IBM’s Watson Group settles into new neighborhood, promises the world
Like so many others before, IBM Watson said enough of the suburbs and has moved to the city.
Big Blue will officially open its new Watson division headquarters in the East Village on Wednesday morning, marking a milestone in the company’s $1 billion effort to monetize its cognitive computing power and remake its image for a new era.
Strategically, there’s little new to say about Armonk-based IBM’s Watson Group, launched at the start of 2014 with a $100 million venture capital fund and another $900 million to build its technology and ecosystem. The company’s been dribbling out new applications and new features off and on all year, and volunteered a few more during a preview event Tuesday, such as expanding Watson into Spanish, French and Brazilian Portuguese, and “user modeling,” the ability to alter answers based on clues about a user’s personality. Also, the company now says about 100 new companies and nonprofits are building applications using Watson, mostly under revenue-sharing deals.
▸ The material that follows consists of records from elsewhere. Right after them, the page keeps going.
Nitrotoluene degradation in Streptococcus equi subsp. zooepidemicus
Subsystem of 40041.89 (emmamglass/Bacterial_Pathogens_GENRE_Database), a genome-scale metabolic model of Streptococcus equi subsp. zooepidemicus. It holds 3 reactions and 2 genes.
The model file names no subsystems; reactions are grouped by the subsystem or pathway that their identifiers have in BiGG, VMH, KEGG or MetaCyc.

1. rxn07804, EC 1.-.-.-
   Trinitrotoluene + 2 NADPH + 2 H+ <=> 4-Hydroxylamino-2,6-dinitrotoluene + H2O + 2 NADP  (cytosol)
   Genes: caph:CGC49_06600 or sli:Slin_2079

2. rxn07807, EC 1.-.-.-
   2 NADH + 2 H+ + Trinitrotoluene <=> H2O + 2 NAD + 4-Hydroxylamino-2,6-dinitrotoluene  (cytosol)
   Genes: caph:CGC49_06600 or sli:Slin_2079

3. rxn07832, EC 1.-.-.-
   2 NADH + 2 H+ + Trinitrotoluene <=> 2-Hydroxylamino-4,6-dinitrotoluene + H2O + 2 NAD  (cytosol)
   Genes: caph:CGC49_06600 or sli:Slin_2079

Genes: caph:CGC49_06600, sli:Slin_2079
Inositol phosphate metabolism in an organism or community that the file does not name
Subsystem of new_model_v2 (LewisLabUCSD/celegans_reconciliation), a genome-scale metabolic model of an organism or community that the file does not name. It holds 24 reactions and 31 genes.

reaction | equation | compartment | EC | gene rule | PMID
RC01802: CDP-diacylglycerol:myo-inositol 3-phosphatidyltransferase | CDP diacylglycerol + myo-Inositol <=> H+ + CMP + Phosphatidylinositol | cytosol | - | Y46G5A.5 | -
RC03361: ATP:1-Phosphatidyl-1D-myo-inositol 4-phosphotransferase | ATP + Phosphatidylinositol => ADP + H+ + 1-phosphatidyl-1D-myo-inositol 4-phosphate | cytosol | - | (C56A3.8 or ZC8.6) or (Y75B8A.24 or F35H12.4) | -
RC05795: ATP:1-phosphatidyl-1D-myo-inositol-4-phosphate 3-phosphotransferase | ATP + 1-phosphatidyl-1D-myo-inositol 4-phosphate => ADP + H+ + 1-phosphatidyl-1D-myo-inositol 3,4-bisphosphate | cytosol | - | F39B1.1 or Y110A7A.10 | -
RC07299: 1-phosphatidyl-1D-myo-inositol-3,4-bisphosphate 4-phosphohydrolase | H2O + 1-phosphatidyl-1D-myo-inositol 3,4-bisphosphate => Phosphate + 1-phosphatidyl-1D-myo-inositol 3-phosphate | cytosol | - | R01H10.7 | -
DMN0054: 1-Phosphatidyl-1D-myo-inositol 3-phosphate demand | 1-phosphatidyl-1D-myo-inositol 3-phosphate => | cytosol | - | NA | -
DMN0055: 1-Phosphatidyl-1D-myo-inositol 3,4-bisphosphate demand | 1-phosphatidyl-1D-myo-inositol 3,4-bisphosphate => | cytosol | - | NA | -
RC03469: ATP:1-phosphatidyl-1D-myo-inositol-4-phosphate 5-phosphotransferase | ATP + 1-phosphatidyl-1D-myo-inositol 4-phosphate => ADP + H+ + 1- phosphatidyl-1D-myo-inositol 4,5-bisphosphate | cytosol | - | F55A12.3 or VF11C1L.1 | -
RC04404: Phosphatidyl-myo-inositol-4,5-bisphosphate 4-phosphohydrolase | H2O + 1- phosphatidyl-1D-myo-inositol 4,5-bisphosphate => Phosphate + 1-phosphatidyl-1D-myo-inositol 4-phosphate | cytosol | - | T25B9.10 or C16C2.3 or JC8.10 | -
RC04545: ATP:1-phosphatidyl-1D-myo-inositol-4,5-bisphosphate 3-phosphotransferase | ATP + 1- phosphatidyl-1D-myo-inositol 4,5-bisphosphate => ADP + H+ + 1-phosphatidyl-1D-myo-inositol 3,4,5-trisphosphate | cytosol | - | B0334.8 or Y110A7A.10 | -
RC04513: phosphatidylinositol-3,4,5-trisphosphate 3-phosphatase | H2O + 1-phosphatidyl-1D-myo-inositol 3,4,5-trisphosphate => Phosphate + 1- phosphatidyl-1D-myo-inositol 4,5-bisphosphate | cytosol | - | T07A9.6 | -
RC03435: 1-Phosphatidyl-1D-myo-inositol-4,5-bisphosphate inositoltrisphosphohydrolase | H2O + 1- phosphatidyl-1D-myo-inositol 4,5-bisphosphate => H+ + diacylglycerol (phospholipids) + 1D-myo-Inositol 1,4,5-trisphosphate | cytosol | - | F31B12.1 or Y75B12B.6 or T01E8.3 or R05G6.8 or B0348.4 | -
RC03394: D-myo-Inositol-1,4,5-trisphosphate 5-phosphohydrolase | H2O + 1D-myo-Inositol 1,4,5-trisphosphate => Phosphate + 1D-myo-Inositol 1,4-bisphosphate | cytosol | - | C01B10.3 or C09B8.1 | -
RC03393: inositol-1,4-bisphosphate 1-phosphatase | H2O + 1D-myo-Inositol 1,4-bisphosphate => Phosphate + 1D-myo-Inositol 4-phosphate | cytosol | - | ND | -
RC01186: 1D-myo-Inositol 4-phosphate phosphohydrolase | H2O + 1D-myo-Inositol 4-phosphate => Phosphate + myo-Inositol | cytosol | - | F13G3.5 or Y6B3B.5 | -
RC10065: ATP:1D-myo-inositol-1,4,5-trisphosphate 3,6-phosphotransferase | 2 ATP + 1D-myo-Inositol 1,4,5-trisphosphate <=> 2 ADP + 2 H+ + 1D-myo-Inositol 1,3,4,5,6-pentakisphosphate | cytosol | - | ZK795.1 | -
DMN1004: Inositol 1,3,4,5,6-pentakisphosphate demand. | 1D-myo-Inositol 1,3,4,5,6-pentakisphosphate => | cytosol | - | NA | -
RC03433: ATP:1D-myo-inositol-1,4,5-trisphosphate 3-phosphotransferase | ATP + 1D-myo-Inositol 1,4,5-trisphosphate <=> ADP + H+ + 1D-myo-Inositol 1,3,4,5-tetrakisphosphate | cytosol | - | C46H11.4 | -
RC03430: D-myo-Inositol 1,3,4,5-tetrakisphosphate 5-phosphohydrolase | H2O + 1D-myo-Inositol 1,3,4,5-tetrakisphosphate => Phosphate + 1D-myo-Inositol 1,3,4-trisphosphate | cytosol | - | C01B10.3 or C09B8.1 | -
DMN1007: Inositol 1,3,4-trisphosphate demand | 1D-myo-Inositol 1,3,4-trisphosphate => | cytosol | - | NA | -
RC08981: 1-phosphatidyl-1D-myo-inositol-4,5-bisphosphate 4-phosphohydrolase | H2O + 1- phosphatidyl-1D-myo-inositol 4,5-bisphosphate => Phosphate + 1-phosphatidyl-1D-myo-inositol 5-phosphate | cytosol | - | Y71H2AM.2 | -
RC05803: ATP:1-phosphatidyl-1D-myo-inositol-5-phosphate 4-phosphotransferase | ATP + 1-phosphatidyl-1D-myo-inositol 5-phosphate => ADP + H+ + 1- phosphatidyl-1D-myo-inositol 4,5-bisphosphate | cytosol | - | Y48G9A.8 | -
RC03362: ATP:1-phosphatidyl-1D-myo-inositol 3-phosphotransferase | ATP + Phosphatidylinositol => ADP + H+ + 1-phosphatidyl-1D-myo-inositol 3-phosphate | cytosol | - | B0025.1 or Y110A7A.10 | -
RC03332: phosphatidylinositol phospholipase C | H2O + Phosphatidylinositol => H+ + diacylglycerol (phospholipids) + 1D-myo-Inositol 1-phosphate | cytosol | - | F31B12.1 or Y75B12B.6 or T01E8.3 or R05G6.8 or B0348.4 | -
RC01185: 1D-myo-Inositol 1-phosphate phosphohydrolase | H2O + 1D-myo-Inositol 1-phosphate => Phosphate + myo-Inositol | cytosol | - | F13G3.5 or Y6B3B.5 | -

Genes: Y46G5A.5, F13G3.5, Y6B3B.5, C56A3.8, ZC8.6, Y75B8A.24, F35H12.4, B0025.1, Y110A7A.10, F39B1.1, F55A12.3, VF11C1L.1, T25B9.10, C16C2.3, JC8.10, Y48G9A.8, B0334.8, F31B12.1, Y75B12B.6, T01E8.3, R05G6.8, B0348.4, C01B10.3, C09B8.1, T07A9.6, Y71H2AM.2, ND, ZK795.1, C46H11.4, R01H10.7, NA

Livingston, N.J.-based Point of Care is among the early Watson-enabled startups to go to market. The company makes apps for doctors to consult during patient exams, with Watson alongside to synthesize prior research. Chief Medical Information Officer Sandeep Pulim (right) shows off the app at IBM Watson HQ on Tuesday.
But with 600 employees now moved into the 120,000 square feet space at 51 Astor Place, Watson Group now takes its symbolic and practical place alongside Google and Facebook as a corporate tech engine to power the city’s startup scene.
“Working closer with the burgeoning NYC enterprise tech scene will likely lead IBM to stay closer to the pulse of innovation, learn from startup methodologies and new problem areas they’re tackling, and likely acquire some of our ecosystem’s startups (which would be great for NYC),” said Jonathan Lehr, the venture director at Work-Bench, an accelerator for B2B startups backed by RR Donnelly.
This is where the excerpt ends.